■ **About this exercise**
Using the material that follows, output exactly the lines from the one containing "- Pentanoate [extracellular" through the one containing "- Toluene [extracellular", with both ends kept.

■ **The data**
==========

One subsystem of P3_C10 (Mvgnu/glyclact), a genome-scale metabolic model of an organism or community that the file does not name: 56 reactions and 1 gene.
The model file names no subsystems; reactions are grouped by the subsystem or pathway that their identifiers have in BiGG, VMH, KEGG or MetaCyc.

- 2-Oxobutanoate [extracellular space] ⇌ 2-Oxobutanoate [periplasm]. 2-oxobutanoate transport via diffusion (extracellular to periplasm), encoded by DEICAJGL_03436. MetaNetX MNXR94814.
- 3-Methylbutanoic acid [extracellular space] ⇌ 3-Methylbutanoic acid [periplasm]. 3-methylbutanoic acid transport via diffusion (extracellular to periplasm), encoded by DEICAJGL_03436. MetaNetX MNXR94918.
- 4-Hydroxybenzaldehyde [extracellular space] ⇌ 4-Hydroxybenzaldehyde [periplasm]. 4-hydroxybenzaldehyde transport via diffusion (extracellular to periplasm), encoded by DEICAJGL_03436. MetaNetX MNXR95006.
- 4-Hydroxybenzoate [extracellular space] ⇌ 4-Hydroxybenzoate [periplasm]. 4-Hydroxybenzoate transport (extracellular), encoded by DEICAJGL_03436. MetaNetX MNXR95013.
- Arsenate [extracellular space] ⇌ Arsenate [periplasm]. Arsenate transporter (extracellular to periplasm), encoded by DEICAJGL_03436. MetaNetX MNXR96076.
- Butanol [extracellular space] ⇌ Butanol [periplasm]. Butanol transport via diffusion (extracellular to periplasm), encoded by DEICAJGL_03436. MetaNetX MNXR96338.
- Benzyl alcohol [periplasm] ⇌ Benzyl alcohol [extracellular space]. Benzyl alcohol transport via diffusion (extraorganism to periplasm), encoded by DEICAJGL_03436. MetaNetX MNXR96361.
- Benzaldehyde [periplasm] ⇌ Benzaldehyde [extracellular space]. Benzaldehyde transport via diffusion (Extra-organism to periplasm), encoded by DEICAJGL_03436. MetaNetX MNXR96364.
- Benzoate [extracellular space] ⇌ Benzoate [periplasm]. Benzoate transport via diffusion (extracellular to periplasm), encoded by DEICAJGL_03436. Rhea 32811, 32812; MetaNetX MNXR96370.
- Chromate [extracellular space] ⇌ Chromate [periplasm]. Cromate transport via diffusion (extracellular to periplasm), encoded by DEICAJGL_03436. Rhea 32819, 32820; MetaNetX MNXR96914.
- Copper [extracellular space] + H+ [periplasm] → Copper [periplasm] + H+ [cytosol]. Cupper transport via ton system  extracellular, no gene assigned.
- Fe(III)dicitrate [extracellular space] + H+ [periplasm] → Fe(III)dicitrate [periplasm] + H+ [cytosol]. Ferric-dicitrate transport via ton system (extracellular), no gene assigned. MetaNetX MNXR99509.
- Fe-enterobactin [extracellular space] + H+ [periplasm] → Fe-enterobactin [periplasm] + H+ [cytosol]. Fe-enterobactin transport via ton system (extracellular), no gene assigned. MetaNetX MNXR99549.
- Guanine [extracellular space] ⇌ Guanine [periplasm]. Guanine transport via diffusion (extracellular to periplasm), encoded by DEICAJGL_03436. MetaNetX MNXR100465.
- Isobutyrate [extracellular space] ⇌ Isobutyrate [periplasm]. Isobutyrate transport via diffusion (extracellular to periplasm), encoded by DEICAJGL_03436. MetaNetX MNXR100778.
- L-Cysteate [extracellular space] ⇌ L-Cysteate [periplasm]. L-cysteate transport via ABC system  (extracellular to periplasm), encoded by DEICAJGL_03436. MetaNetX MNXR101035.
- Nitrogen [extracellular space] ⇌ Nitrogen [periplasm]. Nitrogen exchange, diffusion (extra-organism to periplasm), encoded by DEICAJGL_03436. MetaNetX MNXR101799.
- Oxalate [extracellular space] ⇌ Oxalate [periplasm]. Oxalate:Formate antiporter (extracellular to periplasm), encoded by DEICAJGL_03436. MetaNetX MNXR102238.
- Pentanoate [extracellular space] ⇌ Pentanoate [periplasm]. Pentanoate transport via diffusion (extracellular to periplasm), encoded by DEICAJGL_03436. MetaNetX MNXR103320.
- H+ [periplasm] + Salmochelin-S4-Fe-III [extracellular space] → H+ [cytosol] + Salmochelin-S4-Fe-III [periplasm]. Salmochelin S4 Fe III transport via ton system extracellular, no gene assigned. MetaNetX MNXR104258.
- Toluene [extracellular space] ⇌ Toluene [periplasm]. Toluene  outer membrane porin transport, encoded by DEICAJGL_03436. MetaNetX MNXR104917.
Boundary reactions, extracellular space, both ways: 1,3-Propanediol; 2,5-diketo-D-gluconate; Cis 4 Hydroxy D proline; Trans 4 Hydroxy L proline; 5-Aminopentanoate; N-Acetylneuraminate; L alaninylhistidine; L alaninylleucine; L alaninylthreonine; L alaninyltryptophan; L-Carnosine; D-Lysine; D-Ornithine; Glutarate; L glycinylglutamine; L glycinylglutamate; Glycylglycine; L Glycinylmethionine; Glycylphenylalanine; L glycinylserine; Bicarbonate; L histidinylglycine; L histidinylhistidine; Leucylleucine; Pentanesulfonate; Diphosphate; Vanillate.
Boundary reactions, extracellular space, leaves the system: 1,4-alpha-D-glucan; Dodecanoate (n-C12:0); Maltose; 2 4 6 Trinitrotoluene.
Boundary reactions, periplasm, leaves the system: Cellulose (n=4 repeating units).
Boundary reactions, periplasm, both ways: Flavin adenine dinucleotide oxidized; FMN C17H19N4O9P; Indole 3 acetate.

Subsystem: Transport, Outer Membrane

==========

■ **Exercise output**
- Pentanoate [extracellular space] ⇌ Pentanoate [periplasm]. Pentanoate transport via diffusion (extracellular to periplasm), encoded by DEICAJGL_03436. MetaNetX MNXR103320.
- H+ [periplasm] + Salmochelin-S4-Fe-III [extracellular space] → H+ [cytosol] + Salmochelin-S4-Fe-III [periplasm]. Salmochelin S4 Fe III transport via ton system extracellular, no gene assigned. MetaNetX MNXR104258.
- Toluene [extracellular space] ⇌ Toluene [periplasm]. Toluene  outer membrane porin transport, encoded by DEICAJGL_03436. MetaNetX MNXR104917.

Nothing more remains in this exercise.